Старая дама робела, терялась, несла чепуху и выглядела безнадежно провинциальной со своими попытками наладить общение, которое вдобавок ко всему никак не налаживалось. Натали холодно щурила глаза, генерал буркнул басом, что он очень рад, подросток неприязненно покосился на Анастасию и уставился на носки своих ботинок, Петр Николаевич заискивающе улыбался, и только здоровенная Лукерья, которую захватили на вокзал для того, чтобы она помогла нести чемоданы приехавших, выглядела совершенно в своей тарелке. Немного поправила положение лишь неизбежная в таких случаях вокзальная суета. Багажа у вновь прибывших оказалось столько, что даже видавшие виды носильщики оказались в затруднении. Наталья Денисовна уверяла, что недосчиталась чемодана, и требовала немедленно его найти. Ее высокий мелодичный голос, неприятно подрагивающий на верхних нотах, вывел Фифи из транса, и моська вновь принялась энергично гавкать.

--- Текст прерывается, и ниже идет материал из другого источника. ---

55. 11-methyl-trans-dodec-2-enoyl-ACPNAD+ oxidoreductase (A-specific), EC 1.3.1.9
   11-methyl-trans-dodec-2-enoyl-ACP + H+ + NADH → 11-methyl-dodecanoyl-ACP + NAD+  (cytosol)
   Genes: Achromobacter_xylosoxidans_NCTC10807__.RAST.CDS.721 or Achromobacter_xylosoxidans_NCTC10807__.RAST.CDS.5027

56. 9-methyl-trans-dec-2-enoyl-ACPNAD+ oxidoreductase (A-specific), EC 1.3.1.9
   9-methyl-trans-dec-2-enoyl-ACP + H+ + NADH → 9-methyl-decanoyl-ACP + NAD+  (cytosol)
   Genes: Achromobacter_xylosoxidans_NCTC10807__.RAST.CDS.721 or Achromobacter_xylosoxidans_NCTC10807__.RAST.CDS.5027

57. 7-methyl-trans-oct-2-enoyl-ACPNAD+ oxidoreductase (A-specific), EC 1.3.1.9
   7-methyl-trans-oct-2-enoyl-ACP + H+ + NADH → 7-methyl-octanoyl-ACP + NAD+  (cytosol)
   Genes: Achromobacter_xylosoxidans_NCTC10807__.RAST.CDS.721 or Achromobacter_xylosoxidans_NCTC10807__.RAST.CDS.5027

58. 5-methyl-trans-hex-2-enoyl-ACPNAD+ oxidoreductase (A-specific), EC 1.3.1.9
   5-methyl-trans-hex-2-enoyl-ACP + H+ + NADH → 5-methyl-hexanoyl-ACP + NAD+  (cytosol)
   Genes: Achromobacter_xylosoxidans_NCTC10807__.RAST.CDS.721 or Achromobacter_xylosoxidans_NCTC10807__.RAST.CDS.5027

59. 4-methyl-3-oxo-hexanoyl-ACPmalonyl-[acyl-carrier-protein] C-acyltransferase (decarboxylating), EC 2.3.1.41
   2-methylbutanoyl-ACP,2-methylbutyryl-ACP + H+ + Malonyl-[acyl-carrier protein] → 4-methyl-3-oxo-hexanoyl-ACP + acyl carrier protein + CO2  (cytosol)
   Genes: Achromobacter_xylosoxidans_NCTC10807__.RAST.CDS.1462 and Achromobacter_xylosoxidans_NCTC10807__.RAST.CDS.1458

60. 4-methyl-3-oxo-hexanoyl-ACPNADP+ oxidoreductase, EC 1.1.1.100
   4-methyl-3-oxo-hexanoyl-ACP + H+ + NADPH ⇌ 4-methyl-3-hydroxy-hexanoyl-ACP + NADP+  (cytosol)
   Genes: Achromobacter_xylosoxidans_NCTC10807__.RAST.CDS.3200 or Achromobacter_xylosoxidans_NCTC10807__.RAST.CDS.825 or Achromobacter_xylosoxidans_NCTC10807__.RAST.CDS.3660 or Achromobacter_xylosoxidans_NCTC10807__.RAST.CDS.3184 or Achromobacter_xylosoxidans_NCTC10807__.RAST.CDS.1186 or Achromobacter_xylosoxidans_NCTC10807__.RAST.CDS.5747 or Achromobacter_xylosoxidans_NCTC10807__.RAST.CDS.107 or Achromobacter_xylosoxidans_NCTC10807__.RAST.CDS.3644 or Achromobacter_xylosoxidans_NCTC10807__.RAST.CDS.1460 or Achromobacter_xylosoxidans_NCTC10807__.RAST.CDS.4020 or Achromobacter_xylosoxidans_NCTC10807__.RAST.CDS.5703 or Achromobacter_xylosoxidans_NCTC10807__.RAST.CDS.2820 or Achromobacter_xylosoxidans_NCTC10807__.RAST.CDS.980 or Achromobacter_xylosoxidans_NCTC10807__.RAST.CDS.5728 or Achromobacter_xylosoxidans_NCTC10807__.RAST.CDS.5116 or Achromobacter_xylosoxidans_NCTC10807__.RAST.CDS.2347 or Achromobacter_xylosoxidans_NCTC10807__.RAST.CDS.5710 or Achromobacter_xylosoxidans_NCTC10807__.RAST.CDS.4363 or Achromobacter_xylosoxidans_NCTC10807__.RAST.CDS.4540 or Achromobacter_xylosoxidans_NCTC10807__.RAST.CDS.2305 or Achromobacter_xylosoxidans_NCTC10807__.RAST.CDS.4871 or Achromobacter_xylosoxidans_NCTC10807__.RAST.CDS.1333 or Achromobacter_xylosoxidans_NCTC10807__.RAST.CDS.5762 or Achromobacter_xylosoxidans_NCTC10807__.RAST.CDS.5746 or Achromobacter_xylosoxidans_NCTC10807__.RAST.CDS.1770 or Achromobacter_xylosoxidans_NCTC10807__.RAST.CDS.5199 or Achromobacter_xylosoxidans_NCTC10807__.RAST.CDS.5740
# Predicted complex KIF5A-KIF5B-KIF5C-KLC1 and others
Organism: Homo sapiens
Complex Portal accession: CPX-19455

Components:
1. KIF5C (Kinesin heavy chain isoform 5C, UniProt O60282)
2. KIF5B (Kinesin-1 heavy chain, UniProt P33176)
3. KLC1 (Kinesin light chain 1, UniProt Q07866)
4. KIF5A (Kinesin heavy chain isoform 5A, UniProt Q12840)
5. KLC3 (Kinesin light chain 3, UniProt Q6P597)
6. SYNE4 (Nesprin-4, UniProt Q8N205)
7. KLC2 (Kinesin light chain 2, UniProt Q9H0B6)
8. KLC4 (Kinesin light chain 4, UniProt Q9NSK0)

hu.MAP: huMAP3_04401.1
Evidence: machine learning method evidence used in automatic assertion (ECO:0008004)
One subsystem of 16bestgem Ectocarpus crouaniorum 2c MALE, a genome-scale metabolic model of Ectocarpus crouaniorum: 10 reactions and 41 genes.

reaction | equation | compartment | EC | gene rule | PMID
L-Glutamate:NAD+ oxidoreductase (deaminating) | H2O + L-glutamate + NAD+ <=> 2-oxoglutarate + ammonium + NADH + H+ | cytosol | - | (E_crouaniorum_2c_M_contig1_799_1 and E_crouaniorum_2c_M_contig21_6360_1) or (E_crouaniorum_2c_M_contig34_10361_1) | -
IDH (ambiguous) | D-threo-isocitrate + NADP+ <=> 2-oxoglutarate + CO2 + NADPH | cytosol | - | E_crouaniorum_2c_M_contig5_14032_1 | -
(R)-2-Methyl-3-oxopropanoyl-CoA CoA-carbonylmutase | (R)-methylmalonyl-CoA <=> succinyl-CoA | cytosol | - | (E_crouaniorum_2c_M_contig15_3256_1) or (E_crouaniorum_2c_M_contig9_17680_1) or (E_crouaniorum_2c_M_contig21_6113_1) or (E_crouaniorum_2c_M_contig53_14723_1) or (E_crouaniorum_2c_M_contig24_7348_1) or (E_crouaniorum_2c_M_contig32_9943_1) or (E_crouaniorum_2c_M_contig18_4405_1) or (E_crouaniorum_2c_M_contig25_7476_1) | -
Succinate:CoA ligase (ADP-forming) | succinate + CoA + ATP <=> succinyl-CoA + ADP + phosphate | cytosol | - | (E_crouaniorum_2c_M_contig4_12238_1) or (E_crouaniorum_2c_M_contig46_13211_1) | -
Propanoyl-CoA:carbon-dioxide ligase (ADP-forming) | ATP + propanoyl-CoA + hydrogencarbonate <=> H+ + (S)-methylmalonyl-CoA + phosphate + ADP | cytosol | - | (E_crouaniorum_2c_M_contig23_6862_1) or (E_crouaniorum_2c_M_contig26_7778_1) or (E_crouaniorum_2c_M_contig4_11634_1) or (E_crouaniorum_2c_M_contig11_1794_1) or (E_crouaniorum_2c_M_contig23_7001_1 and E_crouaniorum_2c_M_contig23_6862_1) or (E_crouaniorum_2c_M_contig5_13937_1) or (E_crouaniorum_2c_M_contig17_3858_1) or (E_crouaniorum_2c_M_contig37_11152_1) or (E_crouaniorum_2c_M_contig1_834_1) | -
(S)-malyl-CoA hydrolase | (S)-malyl-CoA + H2O => (S)-malate + CoA + H+ | cytosol | - | E_crouaniorum_2c_M_contig36_10993_1 | -
(S)-Malate hydro-lyase | (S)-malate <=> fumarate + H2O | cytosol | - | (E_crouaniorum_2c_M_contig13_2458_1) or (E_crouaniorum_2c_M_contig32_9901_1) or (E_crouaniorum_2c_M_contig34_10441_1) or (E_crouaniorum_2c_M_contig39_11417_1) | -
succinate dehydrogenase (ubiquinone) | an electron-transfer quinone + succinate <=> an electron-transfer quinol + fumarate | cytosol | - | (E_crouaniorum_2c_M_contig16_3346_1) or (E_crouaniorum_2c_M_contig19_4624_1) or (E_crouaniorum_2c_M_contig36_10946_1) or (E_crouaniorum_2c_M_contig5_13724_1) or (E_crouaniorum_2c_M_contig2_5692_1) | -
(S)-malate:NAD+ oxidoreductase | (S)-malate + NAD+ <=> oxaloacetate + NADH + H+ | cytosol | - | (E_crouaniorum_2c_M_contig4_12049_1) or (E_crouaniorum_2c_M_contig31_9759_1 and E_crouaniorum_2c_M_contig11_1734_1) or (E_crouaniorum_2c_M_contig10_1329_1) or (E_crouaniorum_2c_M_contig4_11618_1) or (E_crouaniorum_2c_M_contig31_9759_1) or (E_crouaniorum_2c_M_contig11_1734_1) or (E_crouaniorum_2c_M_contig22_6544_1) | -
Citrate oxaloacetate-lyase ((pro-3S)-CH2COO- -> acetyl-CoA) | acetyl-CoA + H2O + oxaloacetate => citrate + CoA + H+ | cytosol | - | (E_crouaniorum_2c_M_contig28_8356_1) or (E_crouaniorum_2c_M_contig23_7004_1) | -

Subsystem: methylaspartate cycle
- Phosphoenolpyruvate [cytosol] + Trehalose [extracellular space] -> Pyruvate [cytosol] + Alpha,alpha'-Trehalose 6-phosphate [cytosol]. Trehalose transport via PEP:Pyr PTS (EC 2.7.1.69), no gene assigned.
- H+ [extracellular space] + L-Tryptophan [extracellular space] <-> H+ [cytosol] + L-Tryptophan [cytosol]. L tryptophan reversible transport via proton symport, no gene assigned.
- H+ [periplasm] + Tetradecanoate (n-C14:0) [periplasm] -> H+ [cytosol] + Tetradecanoate (n-C14:0) [cytosol]. Tetradecanoate transport via proton symport, no gene assigned.
- H+ [extracellular space] + Uracil [extracellular space] -> H+ [cytosol] + Uracil [cytosol]. Uracil transport in via proton symport, encoded by WP_038100621.1.
- H+ [extracellular space] + Urate [extracellular space] <-> H+ [cytosol] + Urate [cytosol]. Urate permease, encoded by WP_023606755.1.
- ATP [cytosol] + H2O [cytosol] + L-Valine [extracellular space] -> ADP [cytosol] + H+ [cytosol] + Phosphate [cytosol] + L-Valine [cytosol]. L-valine transport via ABC system, encoded by M2919_RS00160 and WP_023605707.1 and WP_023605708.1 and WP_023605709.1 and WP_023605710.1.
- H+ [extracellular space] + L-Valine [extracellular space] <-> H+ [cytosol] + L-Valine [cytosol]. L valine reversible transport via proton symport, encoded by WP_023605999.1.
- H+ [extracellular space] + Xanthine [extracellular space] -> H+ [cytosol] + Xanthine [cytosol]. Xanthine transport in via proton symport, encoded by WP_023606755.1.
- ATP [cytosol] + H2O [cytosol] + Zinc [extracellular space] -> ADP [cytosol] + H+ [cytosol] + Phosphate [cytosol] + Zinc [cytosol]. Zinc transport via ABC system (EC 3.6.3.5), encoded by WP_023606272.1 or (WP_023605850.1 and M2919_RS06215 and WP_023606272.1).
- ATP [cytosol] + H2O [cytosol] + D-Ribose [extracellular space] -> ADP [cytosol] + H+ [cytosol] + Phosphate [cytosol] + D-Ribose [cytosol]. D-ribose transport via ABC system (EC 3.6.3.17), encoded by WP_023605924.1 and M2919_RS09090 and WP_023605927.1 and WP_038100474.1.
- ATP [cytosol] + H2O [cytosol] + D-Ribose [cytosol] -> ADP [cytosol] + H+ [cytosol] + Phosphate [cytosol] + D-Ribose [extracellular space]. D ribose transport out via ABC system, encoded by WP_023605924.1 and M2919_RS09090 and WP_023605927.1 and WP_038100474.1.

Genes: WP_023605399.1, M2919_RS00160, WP_023605707.1, WP_023605708.1, WP_023605709.1, WP_023605710.1, WP_023605467.1, M2919_RS09380, WP_023606431.1, WP_023607081.1, WP_023606652.1, WP_038100530.1, WP_023606859.1, WP_023606638.1, WP_023606639.1, WP_023606640.1, WP_023606641.1, phnE, M2919_RS06935, M2919_RS06940, M2919_RS06945, WP_023605557.1, opp3b, WP_023606518.1, WP_023606519.1, WP_023606521.1, WP_023605485.1, obgE, WP_023606662.1, WP_023605486.1, WP_023606462.1, WP_023606730.1, WP_023605846.1, M2919_RS01670, WP_023606227.1, WP_023606228.1, M2919_RS01685, WP_023605414.1, WP_023605415.1, WP_023606299.1, WP_023606300.1, WP_023606790.1, WP_023606077.1, WP_023605999.1, WP_084207184.1, WP_023606190.1, WP_023606191.1, WP_023606192.1, WP_023605401.1, WP_023605402.1, WP_023606459.1, WP_023605799.1, M2919_RS01115, WP_023605801.1, WP_023606522.1, WP_023605911.1, WP_023606272.1, WP_023606233.1, pstB, pstA, pstC, WP_023606239.1, WP_023605924.1, M2919_RS09090, WP_023605927.1, WP_038100474.1, WP_023605543.1, WP_023605841.1, M2919_RS06260, WP_023605843.1, M2919_RS06250, WP_023606479.1, WP_023606480.1, WP_038100758.1, WP_038100621.1, WP_023606755.1, WP_023605850.1, M2919_RS06215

– А вы не меняетесь, дорогая кузина, – заметила Натали, не скрывая насмешки. – Когда мы виделись в прошлый раз, вы были с такой же собачкой.
Глафира Васильевна открыла рот, чтобы ответить… Возможно, старая дама собиралась изложить тонкости родословной Фифи или объяснить, почему она любит собак, но тут ослепительно-синее баденское небо рухнуло на землю, солнце погасло и вообще приключился чудовищный катаклизм, равных которому не бывало в истории – по крайней мере, в истории Баден-Бадена. А именно, из соседнего вагона первого класса, пропустив вперед себя всех выходящих пассажиров, показался еще один путешественник. Его щегольской костюм словно бросал вызов своим совершенством линий, дорогая трость, которую он небрежно нес под мышкой, стоила, пожалуй, побольше иных баденских домов, а синие глаза смотрели на мир так, словно тот принадлежал их обладателю. Одним словом, то был Григорий Осоргин.